## Aim of the exercise
Give a verbatim repeat of the lines that run from the line containing "Regulation collected from" to the end of the data below.

## Supplied material
-=-=-=-=-

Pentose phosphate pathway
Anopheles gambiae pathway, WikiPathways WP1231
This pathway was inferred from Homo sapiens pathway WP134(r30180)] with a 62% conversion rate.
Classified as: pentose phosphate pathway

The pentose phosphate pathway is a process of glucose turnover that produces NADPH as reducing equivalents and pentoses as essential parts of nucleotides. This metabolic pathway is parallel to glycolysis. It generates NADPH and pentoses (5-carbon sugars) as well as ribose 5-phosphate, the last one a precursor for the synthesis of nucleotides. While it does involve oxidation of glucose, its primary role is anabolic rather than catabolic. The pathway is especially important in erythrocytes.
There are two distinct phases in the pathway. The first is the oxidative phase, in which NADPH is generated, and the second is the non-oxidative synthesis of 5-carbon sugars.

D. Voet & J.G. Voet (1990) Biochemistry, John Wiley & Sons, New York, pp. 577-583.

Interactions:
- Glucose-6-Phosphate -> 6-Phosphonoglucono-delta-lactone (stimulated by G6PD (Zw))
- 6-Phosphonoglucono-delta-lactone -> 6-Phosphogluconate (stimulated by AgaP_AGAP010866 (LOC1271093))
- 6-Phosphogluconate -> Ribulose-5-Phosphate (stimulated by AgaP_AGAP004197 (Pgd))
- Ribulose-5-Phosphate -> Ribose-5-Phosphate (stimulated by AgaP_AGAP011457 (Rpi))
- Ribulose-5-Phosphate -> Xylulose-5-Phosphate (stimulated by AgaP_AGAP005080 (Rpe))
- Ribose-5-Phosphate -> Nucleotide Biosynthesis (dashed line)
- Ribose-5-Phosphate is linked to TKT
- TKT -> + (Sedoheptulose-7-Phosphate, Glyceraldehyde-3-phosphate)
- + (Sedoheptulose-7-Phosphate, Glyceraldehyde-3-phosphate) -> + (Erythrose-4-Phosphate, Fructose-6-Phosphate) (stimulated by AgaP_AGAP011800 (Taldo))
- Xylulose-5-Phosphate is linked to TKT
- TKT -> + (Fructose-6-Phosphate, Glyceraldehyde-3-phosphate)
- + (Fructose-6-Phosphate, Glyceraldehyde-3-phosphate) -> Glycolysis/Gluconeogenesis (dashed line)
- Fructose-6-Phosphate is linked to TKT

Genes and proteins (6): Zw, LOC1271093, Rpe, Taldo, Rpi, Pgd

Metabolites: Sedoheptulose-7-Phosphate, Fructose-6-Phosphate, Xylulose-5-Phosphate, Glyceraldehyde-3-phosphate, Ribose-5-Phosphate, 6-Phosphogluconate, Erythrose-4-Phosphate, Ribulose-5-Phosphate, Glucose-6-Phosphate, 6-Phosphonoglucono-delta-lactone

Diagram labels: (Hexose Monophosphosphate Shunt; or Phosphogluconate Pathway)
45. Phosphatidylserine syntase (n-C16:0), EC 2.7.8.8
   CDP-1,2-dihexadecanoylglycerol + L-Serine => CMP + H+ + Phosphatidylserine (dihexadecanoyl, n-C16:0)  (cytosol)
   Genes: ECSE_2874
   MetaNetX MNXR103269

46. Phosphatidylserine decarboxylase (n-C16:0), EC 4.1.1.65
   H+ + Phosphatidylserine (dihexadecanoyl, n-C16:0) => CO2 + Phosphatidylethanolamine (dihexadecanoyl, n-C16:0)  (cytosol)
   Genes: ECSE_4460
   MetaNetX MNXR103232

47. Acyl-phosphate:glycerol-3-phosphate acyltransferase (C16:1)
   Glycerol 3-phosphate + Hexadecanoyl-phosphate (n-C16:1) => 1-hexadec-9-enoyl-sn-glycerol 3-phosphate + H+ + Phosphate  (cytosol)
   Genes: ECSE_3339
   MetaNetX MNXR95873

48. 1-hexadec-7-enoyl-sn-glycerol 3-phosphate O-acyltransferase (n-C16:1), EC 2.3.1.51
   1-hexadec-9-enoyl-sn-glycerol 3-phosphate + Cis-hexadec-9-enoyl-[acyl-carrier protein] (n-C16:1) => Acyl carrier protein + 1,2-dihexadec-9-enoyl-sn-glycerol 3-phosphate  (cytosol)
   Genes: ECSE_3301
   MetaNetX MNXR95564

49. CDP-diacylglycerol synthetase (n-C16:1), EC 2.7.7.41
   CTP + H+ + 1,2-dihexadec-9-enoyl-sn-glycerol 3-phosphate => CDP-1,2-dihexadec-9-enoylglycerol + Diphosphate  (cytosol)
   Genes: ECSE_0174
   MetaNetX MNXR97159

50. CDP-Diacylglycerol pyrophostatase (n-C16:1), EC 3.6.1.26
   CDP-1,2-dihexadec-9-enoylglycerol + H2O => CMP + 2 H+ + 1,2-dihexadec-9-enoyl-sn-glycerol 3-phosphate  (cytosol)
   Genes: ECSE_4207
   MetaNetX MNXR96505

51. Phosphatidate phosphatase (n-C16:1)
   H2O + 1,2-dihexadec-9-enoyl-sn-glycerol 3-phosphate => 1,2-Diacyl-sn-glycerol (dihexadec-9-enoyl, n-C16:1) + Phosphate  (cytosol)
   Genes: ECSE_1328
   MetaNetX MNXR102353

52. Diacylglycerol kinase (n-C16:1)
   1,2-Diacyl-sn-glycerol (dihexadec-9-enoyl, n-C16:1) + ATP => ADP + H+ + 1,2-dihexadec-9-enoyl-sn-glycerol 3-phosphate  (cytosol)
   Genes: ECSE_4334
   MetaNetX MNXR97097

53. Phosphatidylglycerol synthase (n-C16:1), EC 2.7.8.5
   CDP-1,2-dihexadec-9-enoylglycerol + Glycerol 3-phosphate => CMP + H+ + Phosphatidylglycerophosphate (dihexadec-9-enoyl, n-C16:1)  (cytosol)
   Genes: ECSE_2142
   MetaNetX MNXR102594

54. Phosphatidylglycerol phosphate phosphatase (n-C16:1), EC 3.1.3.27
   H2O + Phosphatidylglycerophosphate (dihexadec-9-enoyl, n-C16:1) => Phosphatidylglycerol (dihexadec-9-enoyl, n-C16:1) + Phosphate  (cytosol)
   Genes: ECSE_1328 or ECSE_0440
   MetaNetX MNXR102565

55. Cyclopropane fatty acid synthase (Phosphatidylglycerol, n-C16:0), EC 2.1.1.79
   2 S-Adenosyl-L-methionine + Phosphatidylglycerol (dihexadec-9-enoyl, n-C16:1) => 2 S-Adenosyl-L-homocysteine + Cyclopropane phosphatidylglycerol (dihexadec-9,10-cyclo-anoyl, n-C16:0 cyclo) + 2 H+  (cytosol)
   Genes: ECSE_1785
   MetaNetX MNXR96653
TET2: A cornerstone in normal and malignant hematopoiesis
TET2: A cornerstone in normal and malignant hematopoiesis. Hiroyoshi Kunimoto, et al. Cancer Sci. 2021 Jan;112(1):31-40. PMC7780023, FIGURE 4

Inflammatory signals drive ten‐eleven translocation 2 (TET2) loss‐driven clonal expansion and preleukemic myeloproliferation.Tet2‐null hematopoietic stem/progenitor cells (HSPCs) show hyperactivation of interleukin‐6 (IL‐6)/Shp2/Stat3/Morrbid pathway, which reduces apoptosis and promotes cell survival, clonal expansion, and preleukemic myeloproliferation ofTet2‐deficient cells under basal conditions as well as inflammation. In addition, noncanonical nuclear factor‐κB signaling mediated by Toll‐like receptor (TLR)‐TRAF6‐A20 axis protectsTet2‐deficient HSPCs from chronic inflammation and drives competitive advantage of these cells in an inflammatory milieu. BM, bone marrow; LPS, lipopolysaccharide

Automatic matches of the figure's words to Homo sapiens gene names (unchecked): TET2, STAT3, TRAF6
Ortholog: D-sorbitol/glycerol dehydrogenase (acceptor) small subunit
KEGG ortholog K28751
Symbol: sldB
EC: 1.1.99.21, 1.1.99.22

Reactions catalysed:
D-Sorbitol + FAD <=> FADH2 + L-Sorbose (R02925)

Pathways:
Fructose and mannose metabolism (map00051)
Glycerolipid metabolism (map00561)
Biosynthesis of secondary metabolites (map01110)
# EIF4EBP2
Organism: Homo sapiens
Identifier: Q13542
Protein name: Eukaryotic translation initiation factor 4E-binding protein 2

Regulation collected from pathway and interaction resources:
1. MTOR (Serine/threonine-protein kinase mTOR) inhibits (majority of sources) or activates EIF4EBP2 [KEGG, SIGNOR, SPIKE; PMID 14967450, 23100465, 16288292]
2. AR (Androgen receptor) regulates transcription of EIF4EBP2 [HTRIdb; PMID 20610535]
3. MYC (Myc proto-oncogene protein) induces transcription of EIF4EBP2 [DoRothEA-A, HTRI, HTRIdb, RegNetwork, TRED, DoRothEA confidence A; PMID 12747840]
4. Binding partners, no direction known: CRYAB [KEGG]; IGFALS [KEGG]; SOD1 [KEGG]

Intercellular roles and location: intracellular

-=-=-=-=-

## Answer section
Regulation collected from pathway and interaction resources:
1. MTOR (Serine/threonine-protein kinase mTOR) inhibits (majority of sources) or activates EIF4EBP2 [KEGG, SIGNOR, SPIKE; PMID 14967450, 23100465, 16288292]
2. AR (Androgen receptor) regulates transcription of EIF4EBP2 [HTRIdb; PMID 20610535]
3. MYC (Myc proto-oncogene protein) induces transcription of EIF4EBP2 [DoRothEA-A, HTRI, HTRIdb, RegNetwork, TRED, DoRothEA confidence A; PMID 12747840]
4. Binding partners, no direction known: CRYAB [KEGG]; IGFALS [KEGG]; SOD1 [KEGG]

Intercellular roles and location: intracellular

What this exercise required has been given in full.